__WORK INSTRUCTION__:
The answer must be every record below, repeated exactly.

(Stored entries)
Pyridoxal 5'-phosphate biosynthesis in Fonsecaea multimorphosa CBS 102226

Class: Cofactor biosynthesis. Proteins placed by automatic annotation (unreviewed entries).

Member: pyridoxal 5'-phosphate synthase (glutamine hydrolyzing) (EC 4.3.3.6). Genes: Z520_07452 (A0A0D2KJG5)
  aldehydo-D-ribose 5-phosphate + D-glyceraldehyde 3-phosphate + L-glutamine = pyridoxal 5'-phosphate + L-glutamate + phosphate + 3 H2O + H(+) [RHEA:31507]
Pyridoxal 5'-phosphate biosynthesis in Paenilisteria weihenstephanensis

Class: Cofactor biosynthesis. Proteins placed by automatic annotation (unreviewed entries).

Member: pyridoxal 5'-phosphate synthase (glutamine hydrolyzing) (EC 4.3.3.6). Genes: pdxS (UE46_04430, A0A1S7FSK2)
  aldehydo-D-ribose 5-phosphate + D-glyceraldehyde 3-phosphate + L-glutamine = pyridoxal 5'-phosphate + L-glutamate + phosphate + 3 H2O + H(+) [RHEA:31507]
Member: pyridoxal 5'-phosphate synthase (glutamine hydrolyzing) (EC 4.3.3.6); glutaminase (EC 3.5.1.2). Genes: pdxT (UE46_04425, A0A1S7FSB4)
  aldehydo-D-ribose 5-phosphate + D-glyceraldehyde 3-phosphate + L-glutamine = pyridoxal 5'-phosphate + L-glutamate + phosphate + 3 H2O + H(+) [RHEA:31507]
  L-glutamine + H2O = L-glutamate + NH4(+) [RHEA:15889]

__ANSWER AREA__:
Pyridoxal 5'-phosphate biosynthesis in Fonsecaea multimorphosa CBS 102226

Class: Cofactor biosynthesis. Proteins placed by automatic annotation (unreviewed entries).

Member: pyridoxal 5'-phosphate synthase (glutamine hydrolyzing) (EC 4.3.3.6). Genes: Z520_07452 (A0A0D2KJG5)
  aldehydo-D-ribose 5-phosphate + D-glyceraldehyde 3-phosphate + L-glutamine = pyridoxal 5'-phosphate + L-glutamate + phosphate + 3 H2O + H(+) [RHEA:31507]
Pyridoxal 5'-phosphate biosynthesis in Paenilisteria weihenstephanensis

Class: Cofactor biosynthesis. Proteins placed by automatic annotation (unreviewed entries).

Member: pyridoxal 5'-phosphate synthase (glutamine hydrolyzing) (EC 4.3.3.6). Genes: pdxS (UE46_04430, A0A1S7FSK2)
  aldehydo-D-ribose 5-phosphate + D-glyceraldehyde 3-phosphate + L-glutamine = pyridoxal 5'-phosphate + L-glutamate + phosphate + 3 H2O + H(+) [RHEA:31507]
Member: pyridoxal 5'-phosphate synthase (glutamine hydrolyzing) (EC 4.3.3.6); glutaminase (EC 3.5.1.2). Genes: pdxT (UE46_04425, A0A1S7FSB4)
  aldehydo-D-ribose 5-phosphate + D-glyceraldehyde 3-phosphate + L-glutamine = pyridoxal 5'-phosphate + L-glutamate + phosphate + 3 H2O + H(+) [RHEA:31507]
  L-glutamine + H2O = L-glutamate + NH4(+) [RHEA:15889]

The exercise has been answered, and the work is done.